Skyscrapers are also today required to have in place enhanced radio coverage systems to allow for greater emergency crew communication.

The United States has additionally approved nearly two dozen building and fire code modifications following investigations into what happened inside the World Trade Center on the day of the attack.

Designers have since placed a new emphasis on stairwell space. The stairwells in the 110-story twin towers were on the narrow side, contributing to a slow evacuation after the attacks.

According to the architectural magazine dezeen, “Scissor stairs are now discouraged and more logical pathways to multiple egress points are required. Wider stairways and backup lighting have also become mandatory.”

Lessons from the tragic day have also changed how elevators should be used in such structures.

The number of available elevators in the World Trade Center buildings varied depending upon the floor. “The system was not designed to be used in an emergency,” according to social research scientist Erica Kuligowski in the website The Conversation.

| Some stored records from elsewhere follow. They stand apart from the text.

One subsystem of Gut microbiome atlas model msp_2005, a genome-scale metabolic model of Lachnospiraceae bacterium UBA4631 (metagenomic species pangenome msp_2005): 19 reactions.
The model file names no subsystems; reactions are grouped by the subsystem or pathway that their identifiers have in BiGG, VMH, KEGG or MetaCyc.

reaction | equation | compartment | EC | gene rule | PMID
Hexosaminidase | H2O + Chitobiose -> 2 N-Acetyl-D-glucosamine | cytosol | 3.2.1.52 | - | -
Protein-N(pai)-phosphohistidine:sugar N(pai)-phosphotransferase | H+ + N-Acetyl-D-glucosamine + Protein N-pros-phosphohistidine -> N-Acetyl-D-glucosamine 6-phosphate + Protein histidine | cytosol | 2.7.1.69 | - | -
Protein-N(pai)-phosphohistidine:sugar N(pai)-phosphotransferase | N-Acetylmuramate + Protein N-pros-phosphohistidine <-> Protein histidine + MurNAc 6-phosphate | cytosol | 2.7.1.69 | - | -
N-acetylmuramate 6-phosphate hydrolase | H2O + MurNAc 6-phosphate -> D-Lactate + N-Acetyl-D-glucosamine 6-phosphate | cytosol | 4.2.1.126 | - | -
N-Acetylneuraminate pyruvate-lyase (pyruvate-phosphorylating) | H2O + Phosphoenolpyruvate + N-Acetyl-D-mannosamine -> Phosphate + H+ + Neu5Ac | cytosol | 2.5.1.56, 4.1.3.19 | - | -
CTP:N-acylneuraminate cytidylyltransferase | CTP + Neu5Ac -> PPi + CMP-N-acetylneuraminate | cytosol | 2.7.7.43 | - | -
D-Glucosamine 1-phosphate 1,6-phosphomutase | D-Glucosamine1-phosphate <-> D-Glucosamine phosphate | cytosol | 5.4.2.10, 5.4.2.2 | - | -
CDPglucose 4,6-hydro-lyase | CDP-glucose -> H2O + CDP-4-dehydro-6-deoxy-D-glucose | cytosol | 4.2.1.45 | - | -
CDP-4-dehydro-3,6-dideoxy-D-glucose:NAD+ 3-oxydoreductase | NADH + H+ + CDP-4-dehydro-6-deoxy-D-glucose -> H2O + NAD + CDP-4-dehydro-3,6-dideoxy-D-glucose | cytosol | 1.17.1.1 | - | -
CDP-4-dehydro-3,6-dideoxy-D-glucose:NADP+ 3-oxydoreductase | NADPH + H+ + CDP-4-dehydro-6-deoxy-D-glucose -> H2O + NADP + CDP-4-dehydro-3,6-dideoxy-D-glucose | cytosol | 1.17.1.1 | - | -
CTP:N-acylneuraminate cytidylyltransferase | CTP + NeuNGc -> PPi + CMP-NeuNGc | cytosol | 2.7.7.43 | - | -
N-Acetylneuraminate 9-phosphate pyruvate-lyase | H2O + Phosphoenolpyruvate + N-Acetylmannosamine 6-phosphate -> Phosphate + H+ + N-Acetylneuraminate 9-phosphate | cytosol | 2.5.1.56, 2.5.1.57 | - | -
Acetyl-CoA:D-glucosamine-1-phosphate N-acetyltransferase | Acetyl-CoA + D-Glucosamine1-phosphate -> CoA + H+ + N-Acetyl-D-glucosamine1-phosphate | cytosol | 2.3.1.157, 2.3.1.4 | - | -
UTP:N-acetyl-alpha-D-glucosamine-1-phosphate uridylyltransferase | UTP + N-Acetyl-D-glucosamine1-phosphate <-> PPi + UDP-N-acetylglucosamine | cytosol | 2.7.7.23 | - | -
Phosphoenolpyruvate:UDP-N-acetyl-D-glucosamine | UDP-N-acetylglucosamine + Phosphoenolpyruvate <-> Phosphate + H+ + UDP-N-acetylglucosamine enolpyruvate | cytosol | 2.5.1.7 | - | -
UDP-N-acetylmuramate:NADP+ oxidoreductase | NADH + H+ + UDP-N-acetylglucosamine enolpyruvate -> NAD + UDP-MurNAc | cytosol | 1.1.1.158 | - | -
UDP-N-acetylmuramate:NADP+ oxidoreductase | NADPH + H+ + UDP-N-acetylglucosamine enolpyruvate -> NADP + UDP-MurNAc | cytosol | 1.1.1.158 | - | -
rxn07474 | 2-Oxoglutarate + UDP-L-Ara4N -> L-Glutamate + UDP-L-Ara4O | cytosol | 2.6.1.- | - | -
rxn07476 | Undecaprenylphosphate + UDP-L-Ara4FN <-> UDP + Undecaprenyl phosphate alpha-L-Ara4FN | cytosol | 2.7.8.- | - | -

Subsystem: Amino sugar and nucleotide sugar metabolism
- 24 UDP-glucose + Isoheptadecanoyllipoteichoic acid (n=24), linked, unsubstituted <-> 24 UDP + Isoheptadecanoyllipoteichoic acid (n=24), linked, glucose substituted in the cytosol. isoheptadecanoyl-lipoteichoic acid synthesis (n=24), linked, glucose substituted (EC 2.4.1.52), encoded by 1390384_._3_._peg_._1474 or 1390384_._3_._peg_._1475 or 1390384_._3_._peg_._2508 or 1390384_._3_._peg_._2509.
- 24 ATP + 24 D-Alanine + Isoheptadecanoyllipoteichoic acid (n=24), linked, unsubstituted -> 24 PPi + 24 AMP + 48 H+ + Isoheptadecanoyllipoteichoic acid (n=24), linked, D-alanine substituted in the cytosol. isoheptadecanoyl-lipoteichoic acid synthesis (n=24), unlinked, D-alanine substituted, encoded by 1390384_._3_._peg_._2879.
- 24 UDP-N-acetylglucosamine + Isoheptadecanoyllipoteichoic acid (n=24), linked, unsubstituted -> 24 UDP + Isoheptadecanoyllipoteichoic acid (n=24), linked, N-acetyl-D-glucosamine in the cytosol. isoheptadecanoyl-lipoteichoic acid synthesis (n=24), linked, N-acetylglucosamine substituted (EC 2.7.8.-), no gene assigned.
- 45 CDPglycerol + N-Acetyl-beta-D-mannosaminyl-1,4-N-acetyl-D- glucosaminyldiphosphoundecaprenol -> 45 CMP + 45 H+ + Prenol-45n teichoic acid in the cytosol. CDP-glycerol:poly(glycerophosphate) glycerophosphotransferase (EC 2.7.8.12), no gene assigned.
- 45 UDP-glucose + Prenol-45n teichoic acid <-> 45 UDP + Prenol-45n teichoic acid-glucose substituted in the cytosol. Poly(glycerol-phosphate) alpha-glucosyltransferase (EC 2.4.1.52), encoded by 1390384_._3_._peg_._1474 or 1390384_._3_._peg_._1475 or 1390384_._3_._peg_._2508 or 1390384_._3_._peg_._2509.
- 45 ATP + 45 D-Alanine + Prenol-45n teichoic acid -> 45 PPi + 45 AMP + 90 H+ + Prenol-45n teichoic acid-alanine substituted in the cytosol. D-alanine-poly(phosphoribitol) ligase (EC 6.1.1.13), encoded by 1390384_._3_._peg_._2876 and 1390384_._3_._peg_._2877 and 1390384_._3_._peg_._2879.
- O2 + 2 2-Octaprenylphenol -> 2 2-Octaprenyl-6-hydroxyphenol in the cytosol. 2-octaprenylphenol hydroxylase, no gene assigned.
- H+ + Glycerophosphoethanolamine + ocdca -> H2O + 2-Acyl-sn-glycero-3-phosphoethanolamine (n-C18:0) in the cytosol. Lysophospholipase L2 (2-acylglycerophosphoethanolamine, n-C18:0) (EC 3.1.1.5), no gene assigned.
- H+ + ocdca + 2-Acyl-sn-glycero-3-phosphoethanolamine (n-C18:0) -> H2O + phosphatidylethanolamine dioctadecanoyl in the cytosol. Phospholipase A1 (phosphatidylethanolamine, n-C18:0) (periplasm) (EC 3.1.1.32), no gene assigned.
- H2O + Adenosine 3-5-bisphosphate -> Phosphate + AMP in the cytosol. Adenosine 3',5'-bisphosphate 3'-phosphohydrolase (EC 3.1.3.7), no gene assigned.
- O2 + 2-Octaprenyl-6-methoxyphenol -> H2O + 2-Octaprenyl-6-methoxy-1,4-benzoquinone in the cytosol. 2-octaprenyl-6-methoxyphenol hydroxylase, no gene assigned.
- UDP-glucose + 1,2-Dianteisoheptadecanoyl-sn-glycerol -> UDP + Monoglucosyl-1,2 dianteisoheptadecanoylglycerol in the cytosol. anteisoheptadecanoyl-UDP-glucosyltransferase (monoglucosyl), no gene assigned.
- UDP-glucose + Monoglucosyl-1,2 dianteisoheptadecanoylglycerol -> UDP + Diglucosyl-1,2 dianteisoheptadecanoylglycerol in the cytosol. anteisoheptadecanoyl-UDP-glucosyltransferase (diglucosyl), no gene assigned.
- 24 CDPglycerol + Diglucosyl-1,2 dianteisoheptadecanoylglycerol -> 24 CMP + 24 H+ + Anteisoheptadecanoyllipoteichoic acid (n=24), linked, unsubstituted in the cytosol. anteisoheptadecanoyl-lipoteichoic acid synthesis (n=24), linked, unsubstituted (EC 2.7.8.12), no gene assigned.
- 24 UDP-glucose + Anteisoheptadecanoyllipoteichoic acid (n=24), linked, unsubstituted <-> 24 UDP + Anteisoheptadecanoyllipoteichoic acid (n=24), linked, glucose substituted in the cytosol. anteisoheptadecanoyl-lipoteichoic acid synthesis (n=24), linked, glucose substituted (EC 2.4.1.52), encoded by 1390384_._3_._peg_._1474 or 1390384_._3_._peg_._1475 or 1390384_._3_._peg_._2508 or 1390384_._3_._peg_._2509.
- 24 ATP + 24 D-Alanine + Anteisoheptadecanoyllipoteichoic acid (n=24), linked, unsubstituted -> 24 PPi + 24 AMP + 48 H+ + Anteisoheptadecanoyllipoteichoic acid (n=24), linked, D-alanine substituted in the cytosol. anteisoheptadecanoyl-lipoteichoic acid synthesis (n=24), unlinked, D-alanine substituted, encoded by 1390384_._3_._peg_._2879.
- 24 UDP-N-acetylglucosamine + Anteisoheptadecanoyllipoteichoic acid (n=24), linked, unsubstituted -> 24 UDP + Anteisoheptadecanoyllipoteichoic acid (n=24), linked, N-acetyl-D-glucosamine in the cytosol. anteisoheptadecanoyl-lipoteichoic acid synthesis (n=24), linked, N-acetylglucosamine substituted (EC 2.7.8.-), no gene assigned.
- H2O + 30 UDP-glucose + 30 UDP-N-acetyl-D-galactosamine -> 30 UDP + 30 H+ + 30 UMP + tcam in the cytosol. TECA4S, no gene assigned.
- UDP-glucose + 1,2-Diacyl-sn-glycerol dioctadecanoyl -> UDP + Monoglucosyl-1,2 distearoylglycerol in the cytosol. stearoyl-UDP-glucosyltransferase (monoglucosyl), no gene assigned.
- UDP-glucose + Monoglucosyl-1,2 distearoylglycerol -> UDP + Diglucosyl-1,2 distearoylglycerol in the cytosol. stearoyl-UDP-glucosyltransferase (diglucosyl), no gene assigned.
- 24 CDPglycerol + Diglucosyl-1,2 distearoylglycerol -> 24 CMP + 24 H+ + Stearoyllipoteichoic acid (n=24), linked, unsubstituted in the cytosol. stearoyl-lipoteichoic acid synthesis (n=24), linked, unsubstituted (EC 2.7.8.12), no gene assigned.
- 24 UDP-glucose + Stearoyllipoteichoic acid (n=24), linked, unsubstituted <-> 24 UDP + Stearoyllipoteichoic acid (n=24), linked, glucose substituted in the cytosol. stearoyl-lipoteichoic acid synthesis (n=24), linked, glucose substituted (EC 2.4.1.52), encoded by 1390384_._3_._peg_._1474 or 1390384_._3_._peg_._1475 or 1390384_._3_._peg_._2508 or 1390384_._3_._peg_._2509.
- 24 ATP + 24 D-Alanine + Stearoyllipoteichoic acid (n=24), linked, unsubstituted -> 24 PPi + 24 AMP + 48 H+ + Stearoyllipoteichoic acid (n=24), linked, D-alanine substituted in the cytosol. stearoyl-lipoteichoic acid synthesis (n=24), unlinked, D-alanine substituted, encoded by 1390384_._3_._peg_._2879.
- 24 UDP-N-acetylglucosamine + Stearoyllipoteichoic acid (n=24), linked, unsubstituted -> 24 UDP + Stearoyllipoteichoic acid (n=24), linked, N-acetyl-D-glucosamine in the cytosol. stearoyl-lipoteichoic acid synthesis (n=24), linked, N-acetylglucosamine substituted (EC 2.7.8.-), no gene assigned.
- S-Adenosyl-L-methionine + Tetrahydropteroyltri-L-glutamate -> S-Adenosyl-homocysteine + H+ + 5-Methyltetrahydropteroyltri-L-glutamate in the cytosol. Methyltransferase (EC 2.1.1.-), encoded by 1390384_._3_._peg_._2700.
- S-Adenosyl-homocysteine + H+ + Menaquinone 7 -> S-Adenosyl-L-methionine + 2dmmq7 in the cytosol. S-adenosylmethione:2-demthylmenaquinone methyltransferase (menaquinone 7), no gene assigned.
- NADH + CO2 + PPi + H+ + 2dmmq7 -> NAD + 1-4-Dihydroxy-2-naphthoate + all-trans-Heptaprenyl diphosphate in the cytosol. 1,4-dihydroxy-2-naphthoate octaprenyltransferase, no gene assigned.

Today, many such new buildings are required to be “fitted with dedicated emergency elevators or an additional staircase.”

That elevators remain important in an emergency building situation, notes Kuligowski, was seen in the fact that at least 3,000 people in the WTC’s South Tower were able to safely evacuate the building via its elevators in the hour after the attack.

Notes the publication Quartz: most high-rise designs today include “using thicker glass on the lower levels, using reinforced concrete for a building’s core, installing back-up power systems, and reserving a dedicated elevator for firefighters.”